Report: Intensive meat production devouring land and raw materials

The current industrialised meat and dairy production system is "untenable" and needs a radical rethink to reduce its impact on the environment, according to a new report.


Published today by Friends of the Earth Europe and the Heinrich Boell Foundation, the report says that since the current system depends on scarce land and water resources, meat and dairy production is having an increasingly devastating impact on society and the environment.

The Meat Atlas aims to catalyse the debate over the need for better, safer and more sustainable food and farming. It also advocates clear individual and political solutions and calls for a loosening of corporate control over food.

Heinrich Boell Foundation president Barbara Unmüßig said: “Intensive meat production isn’t just torture for animals. It destroys the environment, and devours great chunks of our raw materials which we import from the global South as animal feed.

“After China, Europe is the biggest importer of soya. Argentina and Brazil are dramatically increasing their soya cultivation, and it’s being fed almost exclusively to the animals we slaughter. Rising meat consumption is forcing up land prices,” he added.
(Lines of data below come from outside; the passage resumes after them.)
Organism: Homo sapiens
Source: Harmonizome dataset HMDB Metabolites of Enzymes
Set type: metabolite
Association: protein-metabolite associations by manual literature curation
Measurement: association by literature curation

Genes (34):
CEL CPT1B APOA1 PNLIPRP2 LPL MOGAT2 PNLIP APOA4 LIPG MGLL CES1 P4HB DGAT2 APOA5 LIPE DGAT1 CD36 PNPLA4 LIPC APOC3 APOE PNLIPRP1 CETP LIPF MTTP
MOGAT1 MOGAT3 PNPLA3 LIPA APOB CPT2 SLC27A1 PLB1 CPT1A

Gene set: TG(24:0/22:1(13Z)/22:5(4Z,7Z,10Z,13Z,16Z))
Link: http://www.hmdb.ca/metabolites/HMDB47333
Disease: CNGB3-related retinopathy
Species: Homo sapiens
Database: GenCC gene-disease validity submissions
Identifier: MONDO:0100446

Genes (1):
- CNGB3 (cyclic nucleotide gated channel subunit beta 3): definitive (autosomal recessive, ClinGen) PMID:10888875 PMID:15657609
# rheumatoid arthritis disease specific synovial fluid

Organism: Homo sapiens
Source: TISSUES (Jensen lab), knowledge channel; confidence from 1 to 5
Aspect: BrendaTissueOBO

Genes annotated directly (3):
- CTSC (cathepsin C): confidence 4, UniProtKB-RC
- MMP19 (matrix metallopeptidase 19): confidence 4, UniProtKB-RC
- PLA2G2A (phospholipase A2 group IIA): confidence 4, UniProtKB-RC

Identifier: BTO:0004728
Parent terms: part of rheumatoid arthritis disease specific synovial tissue
GO term: protein serine/threonine phosphatase complex
Species: Candidozyma auris
Database: Gene Ontology annotations
Description: A complex, normally consisting of a catalytic and a regulatory subunit, which catalyzes the removal of a phosphate group from a serine or threonine residue of a protein.
Identifier: GO:0008287
Parent terms: is a phosphatase complex
Child terms with annotated genes: protein phosphatase type 2A complex (3); protein phosphatase type 1 complex (2); DPS complex (1)
Aspect: cellular component
Evidence codes: IEA electronic annotation

Genes annotated directly (2):
- B9J08_000733: part of, IEA
- B9J08_003383: part of, IEA

Further genes annotated to more specific terms (5):
B9J08_000074, B9J08_003626, CJI97_000079, CJI97_000146, GLC7
Organism: Homo sapiens
Source: miEAA, NPInter mature

microRNAs (1):
- hsa-miR-125b-5p

microRNA set: GPRIN1
# ITGA8

Organism: Homo sapiens
Source: Harmonizome dataset Pathway Commons Protein-Protein Interactions
Set type: interacting protein
Association: protein-protein associations from low-throughput or high-throughput protein-protein interaction data
Measurement: association by data aggregation

integrin, alpha 8. Integrins are heterodimeric transmembrane receptor proteins that mediate numerous cellular processes including cell adhesion, cytoskeletal rearrangement, and activation of cell signaling pathways. Integrins are composed of alpha and beta subunits. This gene encodes the alpha 8 subunit of the heterodimeric integrin alpha8beta1 protein. The encoded protein is a single-pass type 1 membrane protein that contains multiple FG-GAP repeats. This repeat is predicted to fold into a beta propeller structure. This gene regulates the recruitment of mesenchymal cells into epithelial structures, mediates cell-cell interactions, and regulates neurite outgrowth of sensory and motor neurons. The integrin alpha8beta1 protein thus plays an important role in wound-healing and organogenesis. Mutations in this gene have been associated with renal hypodysplasia/aplasia-1 (RHDA1) and with several animal models of chronic kidney disease. Alternate splicing results in multiple transcript variants encoding distinct isoforms. [provided by RefSeq, Apr 2014] (NCBI Entrez Gene Database, 8516)

Genes (8):
ARF6 FN1 FYN ITGB1 NPNT TNC UBC VTN

Link: http://www.ncbi.nlm.nih.gov/gene/8516
Organism: Homo sapiens
Source: Harmonizome dataset DrugBank Drug Targets
Set type: drug
Association: protein-drug associations by manual literature curation
Measurement: association by literature curation

Genes (36):
HTR1A, SLC22A3, CYP1A2, HRH1, ADRA1A, CYP2E1, DRD2, SLC6A4, DRD1, SLC22A2, HTR2C, CHRM3, KCND3, KCNH2, HTR2A, KCND2, SLC22A4, CYP2C18, ADRA1B, CYP2B6, SLC22A1, HTR6, CHRM4, CHRM5, ADRA1D,
CYP2C19, DRD5, ORM1, HTR7, ABCB1, CHRM1, SLC6A3, CYP3A7, CYP2D6, CHRM2, SLC6A2

Gene list: Imipramine
A dibenzoazepine that is 5H-dibenzo[b,f]azepine substituted by a 3-(dimethylamino)propyl group at the nitrogen atom. (Chemical Entities of Biological Interest Ontology, CHEBI_47499)
Link: http://www.drugbank.ca/drugs/DB00458
mismatched DNA binding
Rattus norvegicus, Gene Ontology annotations

Binding to a double-stranded DNA region containing one or more mismatches.

Identifier: GO:0030983
Synonyms: mispair binding; mispaired DNA binding
Parent terms: is a double-stranded DNA binding
Child terms with annotated genes: DNA insertion or deletion binding (5); guanine/thymine mispair binding (3); adenine/guanine mispair binding (1)
Aspect: molecular function
Evidence codes: IBA biological aspect of ancestor; IEA electronic annotation; ISO sequence orthology

Genes annotated directly (5):
- Aptx (aprataxin): enables, IBA
- Msh6 (mutS homolog 6): contributes to, IEA; ISO | enables, IEA; ISO
- Msh2 (mutS homolog 2): contributes to, ISO | enables, IEA; ISO
- Msh3 (mutS homolog 3): contributes to, ISO | enables, IEA
- Tdg (thymine-DNA glycosylase): enables, ISO

Genes annotated directly: enables, IEA (6):
Msh4, Msh5, Mlh3, Mlh1, Pms2, Pms1

Further genes annotated to more specific terms (2):
- Mutyh (mutY DNA glycosylase)
- Pcna (proliferating cell nuclear antigen)
Disease: Obesity due to pro-opiomelanocortin deficiency
Species: Homo sapiens
Database: Orphanet rare diseases and associated genes
Description: Pro-opiomelanocortin (POMC) deficiency is a form of monogenic obesity resulting in severe early-onset obesity, adrenal insufficiency, red hair and pale skin.
Identifier: ORPHA:71526
Parent terms: is a Obesity due to congenital leptin resistance

Associated genes (1):
- POMC (proopiomelanocortin): disease-causing germline mutation(s), PMID:24354022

According to the report, this has devastating consequences with almost a third of the world’s land being used to grow animal feed.

It also claims that small farmers are “losing their land and their livelihoods”.

“That schnitzel on our plates jeopardises the food security of many people in the global South,” said Boell.

Outlining the impact of intensive meat and dairy production on freshwater usage and land, the report finds that worldwide agriculture consumes 70% of available freshwater, one third of which goes towards raising livestock.

According to the Meat Atlas, the increasingly intensive livestock sector is also one of the largest consumers of land and edible crops, with more than 40% of the annual output of wheat, rye, oats and maize used for animal feed, and with one third of the world’s 14 billion hectares of cultivated land used to grow it.

The report highlights the significant amounts of land and resources needed to produce meat. For example, a kilo of beef requires 15,500 litres of water – the same amount required to produce 12 kilos of wheat or 118 kilos of carrots. It also claims that to make a hamburger more than 3.5 square metres of land is required.

Friends of the Earth Europe senior food campaigner Adrian Bebb said: “Diet is no longer a private matter. Every time we eat, we are making a political choice, and we are impacting upon the lives of people around the world, on the environment, biodiversity and the climate.

“Huge amounts of resources go into the food on our plates. Sustainable alternatives exist to the dominant destructive, corporate-controlled and intensive global system for producing and consuming meat,” added Bebb.

The growing global demand for meat is a serious concern and despite European and American levels of consumption stagnating, the growing economies, such as Asia, will see around an 80% increase in demand for meat and dairy products by 2022.